はじめに
従来の「ゴール数」「支配率」だけでは、チームや選手の本質を捉えきれない時代になった。
Stats Perform社の Opta Vision を中心に、JリーグにもAI解析が本格導入され、これまで“見えなかったプレー”が数値として浮かび上がり始めた。
本稿では、玄人ファンやアナリストが注目する新指標を軸に、2025年シーズンを読み解く観点をまとめる。
2025年は「AIデータ」の時代
旧来のデータは、選手がボールに触れた瞬間の結果(シュート、パス、クロス)が中心だった。しかし、選手がボールを持つ合計時間は数分に過ぎず、試合の大半は“オフ・ザ・ボール”で進行する。
2025年の分析潮流は、この 「ボールがないところでの貢献」 を数値化する方向に大きくシフトしている。AI解析が進んだことで、選手の意図・戦術の機能性・チーム構造が、より精密に把握できるようになった。
Off-Ball Runs──触らずに試合を動かす「影の支配者」
FWの価値はゴール数だけではない。Optaのトラッキングデータは、誰がどのように相手守備を動かしていたかを可視化する。
大迫勇也(ヴィッセル神戸)──Decoy Runs の象徴
大迫は「ボールを受ける前」の脅威が際立つ。
Decoy Runs(囮の動き) が示すのは、味方へのスペース創出。武藤嘉紀、宮代大聖らが得点機を得る背景には、大迫のオフボールワークが存在する。
細谷真大(柏レイソル)──報われない走りの価値
細谷は Runs in Behind(裏への抜け出し) の頻度が突出する。
パスが通らなくても、常にDFラインの背後を脅かす存在であり、攻撃の重心を押し上げる“構造的な貢献者”といえる。
Expected Threat(xT)──アシストを超えて可視化される「真の司令塔」
xTは、ボールを危険度の高いエリアへ運んだ貢献度を評価する指標。「アシストの一つ前」を測るため、プレーメイカーの本質が浮かびやすい。
マテウス・サヴィオ(柏)──High Value Carry の破壊力
ボールを持った状態で前進させ、相手ボックス付近まで運ぶ能力がxTを押し上げる。得点やアシストに直結しなくても、その“運ぶ力”が攻撃の期待値を底上げする。
脇坂泰斗(川崎F)──縦パスで局面を変える
脇坂の高い Pass xT は、リスクを負った縦パスの価値を裏付ける。安全な横パスではなく、局面を一気にチャンスへ変える配球が、チームの攻撃構造を支えている。
Direct Speed──スタイルを決定づける「攻撃速度」と「パス本数」
Direct Speed(攻撃速度) と Passes per Sequence(1攻撃のパス数) の関係性は、Jリーグのスタイル分布を描く上で極めて有効だ。

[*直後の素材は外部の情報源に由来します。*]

Organism: Homo sapiens
Source: KEA3, Cheng.PPI library
Content: binding partners compiled by Cheng and colleagues

Interacting proteins (11):
CDC25C CHEK2 CIB1 MAP2K1 MAPK1 PRNP PTPRC SUMO1 TP53 TRIP13 VRK1

Kinase: PLK3 (polo like kinase 3)
Organism: Danio rerio
Source: Gene Ontology annotations
Aspect: biological process
Evidence codes: IBA biological aspect of ancestor; IEA electronic annotation; ISS sequence or structural similarity

Genes annotated directly (1):
- pelo (pelota mRNA surveillance and ribosome rescue factor): involved in, IEA; ISS; IBA

GO term: nuclear-transcribed mRNA catabolic process, no-go decay
The chemical reactions and pathways resulting in the breakdown of the transcript body of a nuclear-transcribed mRNA with stalls in translation elongation.
Identifier: GO:0070966
Synonyms: no-go decay; no-go mRNA decay; nuclear-transcribed mRNA breakdown, no-go decay; nuclear-transcribed mRNA catabolism, no-go decay; nuclear-transcribed mRNA degradation, no-go decay
Parent terms: is a nuclear-transcribed mRNA catabolic process
Sordaria macrospora k-hell: curated Gene Ontology annotations
Source: UniProt-GOA
Evidence codes: EXP inferred from experiment; IDA direct assay; IMP mutant phenotype; ISS sequence or structural similarity

cytoplasm (cellular component, GO:0005737)
- ATG7 (Ubiquitin-like modifier-activating enzyme ATG7): located in, ISS
- ATG3 (Autophagy-related protein 3): located in, ISS
- LON2 (Lon protease homolog 2, peroxisomal): located in, EXP PMID:33530609
- ATG12 (Ubiquitin-like protein ATG12): located in, EXP PMID:27309377

membrane (cellular component, GO:0016020)
- pro11 (Striatin Pro11): located in, IDA PMID:14871953

peroxisomal matrix (cellular component, GO:0005782)
- LON2: located in, EXP PMID:33530609

phagophore assembly site (cellular component, GO:0000407)
- ATG7: located in, ISS

phagophore assembly site membrane (cellular component, GO:0034045)
- ATG12: located in, EXP PMID:27309377

vacuolar membrane (cellular component, GO:0005774)
- SMAC_04453 (Vacuolar membrane protease): located in, ISS

cell differentiation (biological process, GO:0030154)
- pro11: involved in, IMP PMID:14871953

sporocarp development involved in sexual reproduction (biological process, GO:0000909)
- pro11: involved in, IMP PMID:14871953

15-cis-phytoene synthase activity (molecular function, GO:0046905)
- SMAC_01277 (Bifunctional lycopene cyclase/phytoene synthase): enables, ISS

GTPase activity (molecular function, GO:0003924)
- TUBA (Tubulin alpha chain): enables, ISS

lycopene beta cyclase activity (molecular function, GO:0045436)
- SMAC_01277: enables, ISS
Organism: Homo sapiens
Source: Enrichr library Rummagene transcription factors
Set type: gene sets mined from supplementary tables of open-access papers
Resource: https://rummagene.com/

Genes (47):
SRF SMC2 MAD2L1 TIPIN BUB1 CDT1 MCM6 LIG1 HAUS1 PRIM2 E2F8 MXD3 CKS1B CDKN2C PKMYT1 MCM2 DNMT1 CCNB1 EZH2 CHEK1 CDCA3 NCAPG2 NCAPD2 PRC1 MCM7
CKAP2 E2F7 HELLS FOXM1 CDCA5 E2F1 CDC6 CDKN2A ASF1B AURKA RBL1 AURKB CHAF1B ANLN CDKN1A CDK1 MCM5 SEPTIN10 MCM4 CCNA2 PLK1 DDIT3

Set: PMC7689163-mmc4.xlsx-Cluster3vs4-TBX2 NS TBX2
Study: PMC7689163
Organism: Drosophila melanogaster
Source: GTRD 18.06
Method: at least one ChIP-seq meta-cluster of the factor in the promoter, -1000 to +100 bp from the transcription start site

Bound genes (289):
Abcd3, Act5C, Ada2a, Agpat2, alpha-Man-Ia, Amun, AnxB11, aos, ap, Arc1, AspRS-m, asrij, asRNA:CR42254, asRNA:CR45481, aux, BEAF-32, Bet3, beta'COP, bin3, bip1, bnl, Brca2, c11.1, C3G, Cdc7,
CDK2AP1, Cerk, CG10011, CG10462, CG11034, CG11052, CG11638, CG11658, CG11755, CG11779, CG11790, CG12123, CG12177, CG12851, CG13114, CG13185, CG13484, CG13970, CG14435, CG14696, CG1513, CG15356, CG15362, CG15747, CG1663,
CG17328, CG1737, CG1785, CG18135, CG18766, CG2004, CG2765, CG2790, CG2909, CG30015, CG3021, CG3036, CG31516, CG31751, CG3223, CG3226, CG32436, CG32713, CG32795, CG32814, CG3638, CG3777, CG3862, CG3909, CG4036,
CG4042, CG4199, CG42306, CG42788, CG4291, CG43155, CG4360, CG43954, CG4572, CG4596, CG4612, CG4686, CG4949, CG5646, CG5815, CG6333, CG6428, CG6574, CG7231, CG7332, CG7369, CG7430, CG8034, CG8281, CG8531,
CG8765, CG9008, CG9084, CG9302, CG9393, CG9667, chic, Cipc, CR45716, CrebA, cry, csw, cuff, Cyfip, Cyp18a1, DAAM, Dab, Dcp-1, dgt2, Dmtn, Doa, dock, east, ec, eIF4A,
emb, Ero1L, escl, Exn, ey, FBgn0021818, FBgn0086047, FBgn0086080, FBgn0261353, FBgn0261381, FBgn0267912, Fdh, fend, Fkbp39, Flad2, Frl, fs(1)N, fy, Galphai, gb, Gbeta76C, Gint3, gpp, Gs1, hang,
hebe, heix, His-Psi:CR33805, HmgZ, Hnf4, hry, Hsc70-5, Idh3a, if, Indy, Inos, insc, IntS12, jar, Karybeta3, kdn, Klp10A, Klp3A, kraken, l(2)gl, l(2)k01209, l(3)04053, l(3)neo38, La, Lasp,
lncRNA:CR32027, lncRNA:CR44103, lncRNA:CR44740, lncRNA:CR44773, lncRNA:CR44966, lncRNA:CR45422, lncRNA:CR45463, lncRNA:CR45668, lncRNA:CR46085, lncRNA:CR46113, Lnpk, mahj, mbc, mdu, Mical, milt, mir-2493, mir-2501, Mks1, mlt, Mnr, moi, mRpL22, msps, Mst36Fa,
mt:tRNA:Cys-GCA, mt:tRNA:Tyr-GTA, mthl10, Nadk1b, nanos, NdufV3, nej, Nf-YA, Nf-YB, nrv1, Nulp1, Nup98-96, Oatp74D, org-1, Osi2, p38b, pbl, pcx, peb, pins, Pits, PKD, Pli, plum, pnut,
Polr2D, prg, Prosalpha2, Prp16, Psf2, PTP-ER, Pu, px, pyd, Ras85D, Rbp6, Reph, RfC38, rgr, RhoGAP18B, Rlb1, Roe1, RpL22, RpS15Aa, Rtf1, RtGEF, Rtnl1, sdk, sdt, Sec61alpha,
Sirt2, siz, sktl, sm, sncRNA:157, snRNA:U4:39B, Sox102F, Sox14, Sptr, SREBP, Srg3, ssp3, stum, Syx6, tai, tara, tea, TfIIA-S, Tgs1, Tl, Tmf, Top3beta, Tsp42Ed, Tsp42Ee, Tsp74F,
Ugt303B3, Unc50, Usp2, vir-1, Vm34Ca, Vps45, Vps53, w, wcy, wdb, wuho, YME1L, zuc, Zw

Factor: del (deadlock)
# ZNF33B (zinc finger protein 33B)

Organism: Homo sapiens
Source: ChEA3 tissue library, cervix
Content: genes co-expressed with the factor in samples of this tissue

Co-expressed genes (300):
MLH3, KRIT1, PUS7L, FBXL4, PHF3, MTBP, WDR11, ZNF780A, PRPF39, ZFP62, AP3M2, VWDE, ALG10B, SNX13, CRYZP1, CMTR2, TASOR, DMTF1, MED23, TRPM7, SMCHD1, BDP1, VPS13A, BRWD1, SHPRH,
ZNF84, CHML, ZNF33A, U2SURP, ANKRD36, DNM1L, RP11-1070B7.3, UBE3A, RBM25, PHOSPHO2, CEP350, REV1, CASD1, RMP64, SLC25A36, BTAF1, USP34, SPICE1, PRPF40A, SENP6, ZNF248, ZMYM2, ZNF572, CEP78, NOL8,
CEP290, CEP295, UHRF2, ZC3H11A, ZNF207, ZFX, BRCA2, CHD1, SETX, CTAGE7P, TARBP1, IBTK, FAM76B, NSD3, PHIP, NHLRC3, ANKRD10, CCDC14, ETAA1, TMEM161B, ZNF189, ATM, TOPBP1, DOP1A, CCAR1,
MFSD8, PIK3C2A, TTC14, ANKRD36C, RP11-210N13.1, MCM8, SREK1, ATR, NHLRC2, RBAK, FANCM, MKLN1, RIF1, FBXO3, LTN1, ZBED5, FRA10AC1, TPP2, RBM41, ZSCAN29, TAS2R31, GGNBP2, NOC3L, ZNF81, GUF1,
R3HCC1L, CAPN7, ZNF678, ZDHHC17, TMEM65, RP11-564D11.3, DICER1, AHCTF1, MTX3, CCP110, NAA25, SOCS4, ANAPC4, ZGRF1, DGKE, ZBTB37, GK5, GEN1, ZNF721, SACS, CNTLN, ZBTB26, BIRC6, THOC1, SMARCAD1,
CCT6A2P, PHF20L1, ZNF607, NTAN1P2, SETD6, XPO4, RAB3GAP2, MBLAC2, DDX52, CHD9, MIOS, FIGNL1, DMXL2, RPGRIP1L, USP37, ZNF623, WAPL, MON2, ZNF451, PAXBP1, KNTC1, POGLUT1, IFT80, ANKRD20A8P, AC092881.1,
MRE11, PLEKHA1, RANBP2, ATRX, ZNF292, RGPD8, EDRF1, RBM12B, POLQ, ACKR4, BLTP1, ICE2, CEP152, SCAF11, SMAD5, SS18, RANBP6, PHF14, EIF4A2, SHLD2, ERCC6L2, AC064850.4, CRBN, PPIP5K2, NEMF,
HECTD2, LCOR, SPIN3, GDAP2, PTAR1, DNA2, ANKRD26, ZNF841, PCNX1, ARHGAP5, PDK1, EEF1AKMT2, ZNF180, MGA, EIF3FP1, ZNF121, CAND1, DYNC1LI2, DCLRE1A, CACUL1, ZNF507, WDR35, C2CD5, FAM135A, SMC6,
SMC5, RALGAPA1P1, CHUK, SHTN1, RHEBP3, DCAF13P3, TAS2R15P, HECTD1, RLIG1, TAS2R50, SCAI, TBL1XR1, TIA1, CCNT2, CCDC93, FAM185A, ZBTB1, RP11-578F21.1, RNPC3, ZNF587B, NUDT13, ZNF252P, ZDHHC13, SLF1, DNAJC10,
ZNF510, FANCB, CLK4, RNF169, TAS2R19, ASPM, PEX1, ZNF37A, OTUD6B, RBL1, THOC2, AKAP9, MATR3, USP45, TRAPPC8, RCOR3, RALGAPA1, N4BP2L2, ZNF37BP, GNPDA2, DHX15, CCT6A3P, RGPD6, RP11-568G11.4, BRS3,
IQCB1, CREBZF, ZNF644, SYNE2, MAP3K7, MAP3K4, ZNF148, ZDBF2, ATG2B, TRIM33, NR2C1, UGGT2, BRIP1, SP4, ZNF449, MCM9, ARID2, ARMC8, DHX36, ASTE1, LCORL, RBMXL1, AC069063.2, MPHOSPH9, SKIC3,
VPS54, TAS2R14, NF1, GOLGB1, BMS1P22, NUP107, ANGEL2, ZNF286A, ZNF887P, CEP83, PTPN4, ZNF12, RP11-406H23.5, RALGAPB, AC011330.5, TAB3, TAF1D, YTHDC2, RLIM, POLK, FMNL2, DDX18P1, ECPAS, UTP23, DMXL1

町田ゼルビア──“保持”ではなく“速度”を選んだチーム
黒田剛監督の町田は、典型的な High Direct Speed / Low Passes 型。奪った瞬間から最短でゴールへ向かう。支配率で戦いを測ると、このチームの本質を誤解する。
アルビレックス新潟──崩れるまで待ち続ける遅攻の質
新潟の Low Direct Speed は、手詰まりではない。相手の陣形がズレる瞬間まで辛抱強く動かし続けることで、xGを高める“質の高い遅攻”を実現している。
PPDA & High Turnovers──守備から読むチーム戦術
現代の守備分析はタックル数ではなく、チーム全体の意図を測る指標が鍵となる。
サンフレッチェ広島──奪ってから始まる攻撃
広島は High Turnovers と、シュートにつながる Shot-Ending High Turnovers が多い。守備を“攻撃の起点”と考えるスタイルが、数値として明確に表れる。
アビスパ福岡──PPDAの高さが示す「罠」
福岡はPPDAが高い=相手にパスを持たせる時間が長い傾向がある。ただしこれは受動ではなく、意図してブロックに誘い込み、被xGを低く抑え続ける守備設計を示す。
データを知れば、ピッチの景色は変わる
「なぜこの選手は効いて見えるのか」
「なぜ押し込まれているのに勝てるのか」
その答えは、従来では見えなかった“マニアックな指標”の中に潜んでいる。
2025年のJリーグは、ボール非保持のプレー、戦術的意図、構造的な価値を理解することで、全く異なる景色を見せてくれる。AIデータが当たり前になった今こそ、数字の裏側にある“真の支配者”を読み解く視点が求められる。